Reviews

I La Galigo

Robert Wilson’s latest work is a colorful if not very compelling pageant that can test the patience of the audience.

A scene from I La Galigo
(Photo © Ken Cheong/Ung Ruey Loon)
A scene from I La Galigo
(Photo © Ken Cheong/Ung Ruey Loon)

Quoting one of her mentors, Lily Tomlin has often said, “A thing of beauty never hurries.” The limber-limbed comedian is looking for laughs when she says this, but Robert Wilson has always taken the succinct motto to heart. Little in Wilson’s oeuvre speeds along on Mercury’s wings, although occasionally it seems that his works could pick up the pace just a bit and still make their statement about the relationship between time and high art. There’s a fine line separating a theater piece that mesmerizes the audience from one that simply puts it to sleep.

The opening sequence of his latest spectacle, I La Galigo — which continues its run in the Lincoln Center Festival through July 17 — remains on the right side of that line. During it, a parade of actors travels s-l-o-o-o-o-w-l-y from stage left to stage right, bearing such objects as jars and javelins. Some of the members of this animated frieze carry their burdens on their heads; a few of them don’t walk at all but slither instead, trailing long trains.

They’re all supposed to be clearing out what is known as Middle World in the obscure Indonesian epic poem Sureq Galigo, from which Wilson has adapted (with Rhoda Grauer) this intermissionless, three-hour work. (Yes, intermissionless!) Upstage of the marchers, musicians sitting cross-legged play Rahayu Supanggah’s now-slow, now-accelerating, indigenous-sounding music — often in 4/4 time. Downstage, on one of two bridges thrusting towards the auditorium, sits Bissu priest Puang Matoa Saidi, chanting most of I La Galigo‘s dialogue/lyrics.

Watching this initial sequence, which looks like a hieroglyph come to slow-moving life, I was enthralled. I wondered how long Wilson could keep it up and what the audience reaction would be if he remained at it for the entire three hours. (He didn’t.) At about the production’s halfway mark, a small percentage of attendees decided they’d had enough and rose two, three, and four at a time to leave. Threading their way along the aisles in the same kind of back-lighting that Wilson had already used for his prologue, they became a not necessarily flattering vision of life imitating art.

I La Galigo is visually stunning, as Wilson’s pieces customarily are.

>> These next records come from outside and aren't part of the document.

Organism: Pseudocercospora eumusae. Proteins placed by automatic annotation (unreviewed entries).

Sub-pathway: succinate from succinyl-CoA (ligase route)
Step 1 of 1: succinate--CoA ligase (ADP-forming) (EC 6.2.1.5). Genes: AC578_1536 (A0A139HMD8)
  succinate + ATP + CoA = succinyl-CoA + ADP + phosphate [RHEA:17661]

Sub-pathway: fumarate from succinate (eukaryal route)
Step 1 of 1: succinate dehydrogenase (EC 1.3.5.1). Genes: AC578_1716 (A0A139GWE5), AC578_2617 (A0A139H7S1), AC578_1840 (A0A139HKF3)
  a quinone + succinate = fumarate + a quinol [RHEA:40523]

Pathway: tricarboxylic acid cycle (carbohydrate metabolism) in Pseudocercospora eumusae.
Tricarboxylic acid cycle in Devosia lucknowensis

Class: Carbohydrate metabolism. Proteins placed by automatic annotation (unreviewed entries).

Sub-pathway: isocitrate from oxaloacetate
Step 1 of 2: citrate synthase (unknown stereospecificity) (EC 2.3.3.16); citrate (Si)-synthase (EC 2.3.3.1). Genes: SAMN06295905_0989 (A0A1Y6EVF0)
  oxaloacetate + acetyl-CoA + H2O = citrate + CoA + H(+) [RHEA:16845]
Step 2 of 2: aconitate hydratase (EC 4.2.1.3); 2-methylisocitrate dehydratase (EC 4.2.1.99). Genes: SAMN06295905_3320 (A0A1Y6G8E6)
  citrate = D-threo-isocitrate [RHEA:10336]
  (2S,3R)-3-hydroxybutane-1,2,3-tricarboxylate = 2-methyl-cis-aconitate + H2O [RHEA:17941]

Sub-pathway: succinate from succinyl-CoA (ligase route)
Step 1 of 1: succinate--CoA ligase (ADP-forming) (EC 6.2.1.5); succinate--CoA ligase (GDP-forming) (EC 6.2.1.4). Genes: sucD (SAMN06295905_2118, A0A1Y6FHG8)
  succinate + ATP + CoA = succinyl-CoA + ADP + phosphate [RHEA:17661]
  GTP + succinate + CoA = succinyl-CoA + GDP + phosphate [RHEA:22120]
Step 1 of 1: succinate--CoA ligase (ADP-forming) (EC 6.2.1.5); succinate--CoA ligase (GDP-forming) (EC 6.2.1.4); malate--CoA ligase (EC 6.2.1.9). Genes: sucC (SAMN06295905_2120, A0A1Y6FIH1)
  succinate + ATP + CoA = succinyl-CoA + ADP + phosphate [RHEA:17661]
  GTP + succinate + CoA = succinyl-CoA + GDP + phosphate [RHEA:22120]
  (S)-malate + ATP + CoA = (S)-malyl-CoA + ADP + phosphate [RHEA:26193]

Sub-pathway: fumarate from succinate (eukaryal route)
Step 1 of 1: succinate dehydrogenase (EC 1.3.5.1). Genes: SAMN06295905_3437 (A0A1Y6GBL7), SAMN06295905_3439 (A0A1Y6GE91)
  a quinone + succinate = fumarate + a quinol [RHEA:40523]

Sub-pathway: (S)-malate from fumarate
Step 1 of 1: fumarate hydratase (EC 4.2.1.2). Genes: fumC (SAMN06295905_3571, A0A1Y6GCR1)
  (S)-malate = fumarate + H2O [RHEA:12460]

Not placed at a step:
Other members. Genes: SAMN06295905_0234 (A0A1Y6EAF8), SAMN06295905_0233 (A0A1Y6EH39), SAMN06295905_3436 (A0A1Y6GCB9)
One subsystem of AGORA2 Actinomyces viscosus C505, a genome-scale metabolic model of Actinomyces viscosus C505, version 2.01: 13 reactions and 12 genes.

reaction | equation | compartment | EC | gene rule | PMID
ATP phosphoribosyltransferase | ATP + 5-Phospho-alpha-D-ribose 1-diphosphate → Diphosphate + 1-(5-Phosphoribosyl)-ATP | cytosol | 2.4.2.17 | 562973.4.1708_1.peg | -
phosphoribosyl-ATP pyrophosphatase | H2O + 1-(5-Phosphoribosyl)-ATP → H+ + Diphosphate + 1-(5-Phosphoribosyl)-AMP | cytosol | 3.6.1.31 | 562973.4.1709_4.peg | -
phosphoribosyl-AMP cyclohydrolase | H2O + 1-(5-Phosphoribosyl)-AMP → 1-(5-Phosphoribosyl)-5-[(5-phosphoribosylamino)methylideneamino]imidazole-4-carboxamide | cytosol | 3.5.4.19 | 562973.4.1795_5.peg | -
1-(5-phosphoribosyl)-5-[(5-phosphoribosylamino)methylideneamino)imidazole-4-carboxamide isomerase | 1-(5-Phosphoribosyl)-5-[(5-phosphoribosylamino)methylideneamino]imidazole-4-carboxamide ⇌ 5-[(5-phospho-1-deoxyribulos-1-ylamino)methylideneamino]-1-(5-phosphoribosyl)imidazole-4-carboxamide | cytosol | 5.3.1.16 | 562973.4.35_6.peg | -
Imidazole-glycerol-3-phosphate synthase | L-glutamine + 5-[(5-phospho-1-deoxyribulos-1-ylamino)methylideneamino]-1-(5-phosphoribosyl)imidazole-4-carboxamide → 5-Amino-1-(5-Phospho-D-ribosyl)imidazole-4-carboxamide + D-erythro-1-(Imidazol-4-yl)glycerol 3-phosphate + L-glutamate + H+ | cytosol | 2.4.2.- | 562973.4.36_7.peg | -
imidazoleglycerol-phosphate dehydratase | D-erythro-1-(Imidazol-4-yl)glycerol 3-phosphate → H2O + 3-(Imidazol-4-yl)-2-oxopropyl phosphate | cytosol | 4.2.1.19 | 562973.4.39_8.peg | -
Histidinol-phosphate aminotransferase (EC 2.6.1.9) | 2-Oxoglutarate + L-Histidinol phosphate ⇌ L-glutamate + 3-(Imidazol-4-yl)-2-oxopropyl phosphate | cytosol | 2.6.1.9 | 562973.4.40_9.peg | -
histidinol-phosphatase | H2O + L-Histidinol phosphate → L-Histidinol + phosphate | cytosol | 3.1.3.15 | 562973.4.395_12.peg | -
histidinol dehydrogenase | H2O + L-Histidinol + 2 NAD+ → 3 H+ + L-histidine + 2 NADH | cytosol | 1.1.1.23 | 562973.4.49_15.peg | -
L-histidinol:NAD+ oxidoreductase | L-Histidinol + NAD+ ⇌ H+ + L-Histidinal + NADH | cytosol | - | g.2332.peg.2041 or g.2332.peg.2041 | -
L-histidinal:NAD+ oxidoreductase | H2O + L-Histidinal + NAD+ → 2 H+ + L-histidine + NADH | cytosol | - | g.2332.peg.2041 or g.2332.peg.2041 | -
Imidazolonepropionase | 4-Imidazolone-5-propanoate + H2O → N-Formimidoyl-L-glutamate + H+ | cytosol | 3.5.2.7 | g.2332.peg.996 | -
formimidoylglutamase | N-Formimidoyl-L-glutamate + H2O + H+ → Formamide + L-glutamate | cytosol | 3.5.3.8 | g.2332.peg.1368 | -

Subsystem: Histidine metabolism
Organism: Gossypium hirsutum
Source: MapMan bin assignment (PLAZA 5.0)

Genes assigned to this bin (10):
Gohir.A01G037200, Gohir.A06G073300, Gohir.A11G136200, Gohir.A11G309400, Gohir.A12G037500, Gohir.A13G193100, Gohir.D01G024500, Gohir.D06G072000, Gohir.D11G324800, Gohir.D13G198400

MapMan bin: Cell cycle organisation > organellar DNA replication > genome stability maintenance > recombinase (RecA)
Identifier: 13.5.8.1
Parent terms: is a Cell cycle organisation > organellar DNA replication > genome stability maintenance
MapMan bin: Coenzyme metabolism > molybdenum cofactor biosynthesis > molybdopterin biosynthesis > sulphurylase (CNX5)
Species: Allium sativum
Database: MapMan bin assignment (PLAZA 5.0)
Identifier: 7.1.2.1
Parent terms: is a Coenzyme metabolism > molybdenum cofactor biosynthesis > molybdopterin biosynthesis

Genes assigned to this bin (3):
- Asa5G04106
- Asa5G01499
- Asa6G06889
Glutamate metabolism in Mediterraneibacter massiliensis DSM 100837
Subsystem of AGORA2 Mediterraneibacter massiliensis DSM 100837, a genome-scale metabolic model of Mediterraneibacter massiliensis DSM 100837, version 2.01. It holds 6 reactions and 14 genes.
Reactions are grouped by the subsystem they have in other AGORA2 strains.

1. glutamate racemase (GLUR), EC 5.1.1.3
   D-Glutamate ⇌ L-glutamate  (cytoplasm)
   Genes: BN3282_RS01995

2. Glutamine Synthetase (GLNS), EC 6.3.1.2
   ATP + L-glutamate + Ammonium → ADP + L-glutamine + H+ + phosphate  (cytoplasm)
   Genes: BN3282_RS07855 or BN3282_RS03405 or BN3282_RS07835

3. glutaminase (GLUN), EC 1.4.1.13, 1.4.7.1, 3.5.1.2, 3.5.1.38, 4.3.3.6, 6.3.4.2, 6.3.5.2, 6.3.5.4, 6.3.5.5
   L-glutamine + H2O → L-glutamate + Ammonium  (cytoplasm)
   Genes: BN3282_RS14180 or BN3282_RS08835 or BN3282_RS08830

4. glutamate dehydrogenase (NAD) (GLUDxi), EC 1.4.1.4
   L-glutamate + H2O + NAD+ → 2-Oxoglutarate + H+ + NADH + Ammonium  (cytoplasm)
   Genes: BN3282_RS07615 or BN3282_RS09190 or BN3282_RS01605

5. glutamate dehydrogenase (NADP) (GLUDy), EC 1.4.1.4
   L-glutamate + H2O + NADP+ ⇌ 2-Oxoglutarate + H+ + NADPH + Ammonium  (cytoplasm)
   Genes: BN3282_RS07615 or BN3282_RS01605 or BN3282_RS09190 or BN3282_RS12755 or BN3282_RS04375 or BN3282_RS07845 or BN3282_RS10480

6. L-Glutamate:NADP+ oxidoreductase (transaminating) (GLUOX), EC 1.4.1.13
   2 L-glutamate + NADP+ ⇌ 2-Oxoglutarate + L-glutamine + H+ + NADPH  (cytoplasm)
   Genes: BN3282_RS10480 or BN3282_RS04375 or BN3282_RS07845
Yersinia infection - Pan troglodytes (chimpanzee)
KEGG pathway ptr05135
Organism: Pan troglodytes (chimpanzee) (Eukaryotes > Animals > Mammals > Primates)
Class: Human Diseases > Infectious disease: bacterial

Pathogenic Yersinia injects virulent Yersinia outer proteins (Yops) into the host cell through a type three secretion system (T3SS) to express its pathogenicity. Through inactivation of small GTPases by YopT protease, YopE GTPase-activating protein, and YpkA/YopO sequestration of GDP-bound small GTPases, Yersinia prevents its uptake by phagocytic cells and disrupts the actin cytoskeleton. YopH phosphatase shuts down phagocytosis by dephosphorylating key host proteins as well as suppresses T cell activation. Yersinia induces macrophage pyroptosis via YopB/YopD activation of canonical and noncanonical inflammasomes and YopT/YopE-mediated activation of pyrin. These effects are counteracted by YopK and YopM. YopP/J is a member of an ubiquitin-like protein cysteine protease family and simultaneously targets signaling components of the MAPK and NF-kappaB signaling pathways following activation of Toll-like receptor4 to inhibit production of proinflammatory cytokines.

Interactions and regulation (reference wiring, genes placed by orthology)
* Key: -> activation, -| inhibition, => induced expression, =| repressed expression, --- binding, -+- dissociation, ..> indirect effect, -/- lost interaction, ... state change.
* ARF6 -> PIP5K1C/PIP5K1B/PIP5K1A
* PIP5K1C/PIP5K1B/PIP5K1A -> 1-Phosphatidyl-D-myo-inositol 4,5-bisphosphate
* 100608894 [IGH]/104002202 [IGH]/104002200 [IGH] -> FCGR2A
* FCGR2A -> RAC1/RAC2/RAC3 (indirect effect)
* RAC1/RAC2/RAC3 -> PIP5K1C/PIP5K1B/PIP5K1A; WASL; BAIAP2
* WASL -> ACTR2 group (ACTR2, ACTR3C, ACTR3B, ACTR3, ARPC5L, ARPC5, ARPC4, ARPC3, ARPC1B, ARPC1A, ARPC2)
* ACTR2 group -> ACTG1/ACTB
* BAIAP2 -> WASF2/473870 [WASF2]
* WASF2/473870 [WASF2] -> ACTR2 group
* WIPF1/WIPF2/WIPF3 -> WASL
* FN1 -> the complex of ITGB1 + ITGA4/ITGA5
* the complex of ITGB1 + ITGA4/ITGA5 -> SRC; PTK2/PTK2B
* the complex of ITGB1 + ITGA4/ITGA5 --- FYB1; SKAP2
* the complex of ITGB1 + ITGA4/ITGA5 -> RHOG (indirect effect)
* SRC -> the complex of BCAR1 + CRK/CRKL; GIT2; ARHGEF7; PXN (phosphorylation)
* the complex of BCAR1 + CRK/CRKL -> the complex of DOCK1 + ELMO1/ELMO2
* the complex of DOCK1 + ELMO1/ELMO2 -> RAC1/RAC2/RAC3
* PXN -> ARHGEF7; GIT2; the complex of BCAR1 + CRK/CRKL
* GIT2 -> CDC42
* CDC42 -> WASL/WAS
* WASL/WAS -> ACTR2 group
* ARHGEF7 -> CDC42
* RHOG -> the complex of DOCK1 + ELMO1/ELMO2
* PTK2/PTK2B -> PXN; the complex of BCAR1 + CRK/CRKL; ARHGEF12/ARHGEF1/ARHGEF28 (phosphorylation)
* ARHGEF12/ARHGEF1/ARHGEF28 -> RHOA
* RHOA -> ROCK1/ROCK2
* GNAQ -> ARHGEF12/ARHGEF1/ARHGEF28
* RAC1 -> LIMK1
* LIMK1 -> CASP1 (indirect effect)
* RHOA -> PKN1/PKN2
* PKN1/PKN2 -| MEFV (phosphorylation)
* MEFV -> the complex of PYCARD + CASP1
* the complex of PYCARD + CASP1 -> IL18; IL1B
* RPS6KA3 group (RPS6KA3, RPS6KA1, RPS6KA2, RPS6KA6) -| MEFV (phosphorylation)
* the complex of IKBKB + CHUK + IKBKG/100610002 [IKBKG] phosphorylates NFKBIA
* NFKBIA -> NFKB1/RELA (dissociation)
* NFKB1/RELA => TNF; IL6; IL1B; CXCL8
* NLRP3 -> the complex of PYCARD + CASP1
* NLRC4 -> the complex of PYCARD + CASP1
* Lipopolysaccharide -> TLR4
* TLR4 -> MYD88; TICAM1; PIK3CA group (PIK3CA, PIK3CD, PIK3CB, PIK3R3, PIK3R1, PIK3R2)
* MYD88 -> IRAK4
* IRAK4 -> TRAF6/TRAF2
* TRAF6/TRAF2 -> the complex of MAP3K7 + TAB1 + TAB2
* the complex of MAP3K7 + TAB1 + TAB2 -> IKBKB; MAP2K6/107972404 [MAP2K3]/112206088 [MAP2K3]; MAP2K4/MAP2K7 (phosphorylation)
* the complex of MAP3K7 + TAB1 + TAB2 -> MAP2K1/MAP2K2 (indirect effect)
* MAP2K1/MAP2K2 -> MAPK3/MAPK1 (phosphorylation)
* MAPK3/MAPK1 -> FOS/JUN (phosphorylation)
* FOS/JUN => TNF; IL6; IL1B; CXCL8; IFNB1
* MAP2K4/MAP2K7 -> MAPK8/MAPK10/MAPK9 (phosphorylation)
* MAPK8/MAPK10/MAPK9 -> FOS/JUN (phosphorylation)
* MAP2K6/107972404 [MAP2K3]/112206088 [MAP2K3] -> MAPK14 group (MAPK14, MAPK13, MAPK12, MAPK11) (phosphorylation)
* MAPK14 group -> FOS/JUN (phosphorylation)
* PIK3CA group -> Phosphatidylinositol-3,4,5-trisphosphate
* Phosphatidylinositol-3,4,5-trisphosphate -> AKT2/AKT1/AKT3
* AKT2/AKT1/AKT3 -| GSK3B (phosphorylation)
* AKT2/AKT1/AKT3 => CCL2 (indirect effect)
* TICAM1 -> TBK1; MAP2K4/MAP2K7; MAP2K6/107972404 [MAP2K3]/112206088 [MAP2K3]; MAP2K1/MAP2K2 (indirect effect)
* TBK1 -> IRF3 (indirect effect)
* IRF3 => IFNB1
* BV7-9 group (BV7-9, BV10-1, BV2, BV7-2, BV7-8, BV25-1, BV5-1, BV6-3, 743494 [TRAV], 104007424 [TRBV], 100614611 [TRBV]) --- ZAP70
* ZAP70 -> LAT; LCP2; VAV1/VAV2/VAV3 (phosphorylation)
* VAV1/VAV2/VAV3 -> NFATC1/NFATC2/NFATC3; FOS/JUN; NFKB1/RELA (indirect effect)
* NFKB1/RELA => IL2; IL10
* FOS/JUN => IL2; IL10
* NFATC1/NFATC2/NFATC3 => IL2; IL10
* LCP2 -> PLCG1
* LCP2 -> NFATC1/NFATC2/NFATC3; FOS/JUN; NFKB1/RELA (indirect effect)
* PLCG1 -> D-myo-Inositol 1,4,5-trisphosphate
* LAT -> PLCG1
* LAT -> NFATC1/NFATC2/NFATC3; FOS/JUN; NFKB1/RELA (indirect effect)
* the complex of LCK + CD4/CD8A/CD8B -> ZAP70 (phosphorylation)
* Calcium cation -> NFATC1/NFATC2/NFATC3; FOS/JUN; NFKB1/RELA (indirect effect)
CMP-3-deoxy-D-manno-octulosonate biosynthesis in Flaviaesturariibacter aridisoli

Class: Nucleotide-sugar biosynthesis. Proteins placed by automatic annotation (unreviewed entries).

Sub-pathway: CMP-3-deoxy-D-manno-octulosonate from 3-deoxy-D-manno-octulosonate and CTP
Step 1 of 1: 3-deoxy-manno-octulosonate cytidylyltransferase (EC 2.7.7.38). Genes: kdsB (E0486_11010, A0A4R4DYE9)
  3-deoxy-alpha-D-manno-oct-2-ulosonate + CTP = CMP-3-deoxy-beta-D-manno-octulosonate + diphosphate [RHEA:23448]
CMP-3-deoxy-D-manno-octulosonate biosynthesis in Candidatus Macondimonas diazotrophica

Class: Nucleotide-sugar biosynthesis. Proteins placed by automatic annotation (unreviewed entries).

Sub-pathway: CMP-3-deoxy-D-manno-octulosonate from 3-deoxy-D-manno-octulosonate and CTP
Step 1 of 1: 3-deoxy-manno-octulosonate cytidylyltransferase (EC 2.7.7.38). Genes: kdsB (E4680_09480, A0A4Z0F7M4)
  3-deoxy-alpha-D-manno-oct-2-ulosonate + CTP = CMP-3-deoxy-beta-D-manno-octulosonate + diphosphate [RHEA:23448]
CMP-3-deoxy-D-manno-octulosonate biosynthesis in Parvularcula marina

Class: Nucleotide-sugar biosynthesis. Proteins placed by automatic annotation (unreviewed entries).

Sub-pathway: CMP-3-deoxy-D-manno-octulosonate from 3-deoxy-D-manno-octulosonate and CTP
Step 1 of 1: 3-deoxy-manno-octulosonate cytidylyltransferase (EC 2.7.7.38). Genes: kdsB (DX908_05415, A0A371RH33)
  3-deoxy-alpha-D-manno-oct-2-ulosonate + CTP = CMP-3-deoxy-beta-D-manno-octulosonate + diphosphate [RHEA:23448]
Organism: Mus musculus (translated from human by orthology)
Evidence: text mining, prediction, high-throughput screens or automatic expansion of pathway diagrams; not curated as such by hand

Text-mined or predicted regulation:
Transcription factors without a cited paper, each regulates transcription of [this gene product]: Ctcf [HOCOMOCO, PAZAR, DoRothEA confidence C]; E2f4, Egr1, Tfap2c [PAZAR, DoRothEA confidence D]

Target: Rasd1
Identifier: O35626
Protein name: Dexamethasone-induced Ras-related protein 1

Wilson, who is also the show’s set and lighting designer, has said before and says again here in a director’s note that he’s not concerned with interpretation; that’s a task he assigns the audience. “I simply like to consider my theater as the work of an artist,” he states. “I have the same interest in the movement, the words, the light, the sound, and the image.” My take is that he has more interest in the light, sound, and image than in the words. This production contains far fewer words than beautiful lighting cues — vivid flashes of bright reds, yellows, and greens — not to mention the hypnotic sounds of Rahayu Supanggah’s non-stop underscoring and the deliberate arrangement of the cast (50 in number) on the stage in Joachim Herzog’s striking costumes.

The standard Wilson stagecraft is in service to a poem containing the hallmarks of creation myths that have emerged in societies all over the globe. In some versions, this particular poem runs to more than 6,000 pages, and it was evidently recorded in Bugis-language manuscript that only about 100 people alive today can read. The meandering tale is narrated by the eponymous I La Galigo (M. Gentille Andi Lolo), who recounts how the Upper World and Under World manipulated the Middle World population until they tired of the activity and removed themselves, as gods often do.

Wilson’s 10 scenes (plus prologue and epilogue) tail I La Galigo’s dad, Sawérigading (the muscular Kadek Tegeh Okta WM), who’s sent to govern the Middle World but who wants only to mate with his twin sister, Wè Tènriabeng (the exquisite Ascafeony Deangtanang Maladjong). The latter suggests that the former “look into the nail of my thumb” to see their equally gorgeous cousin, Wè Cudaiq (the equally gorgeous Sri Qadariatin) and mate with her. This happens, but not before Wè Cudaiq declares Sawérigading a “barbarian” and then changes her harsh tune. (By the way, Middle World should not be confused with J.R.R. Tolkien’s Middle Earth — or should it? A ring does get tossed into this ring.)

Early civilizations had to formulate their own explanations of how life on this earth came to be. The resulting fantasies maintain a certain fascination but aren’t enlightening as they once were, now that we have evolution to explain our origins — or, at least, some of us do. Though Wilson’s ceremonial stage piece involves passions flaring and moots the wages of incest, it never becomes emotionally compelling. At bottom, I La Galigo is a pageant, one that passes before the eyes colorfully but holds our interest only insofar as we remain intrigued by the idiosyncracies of the Other.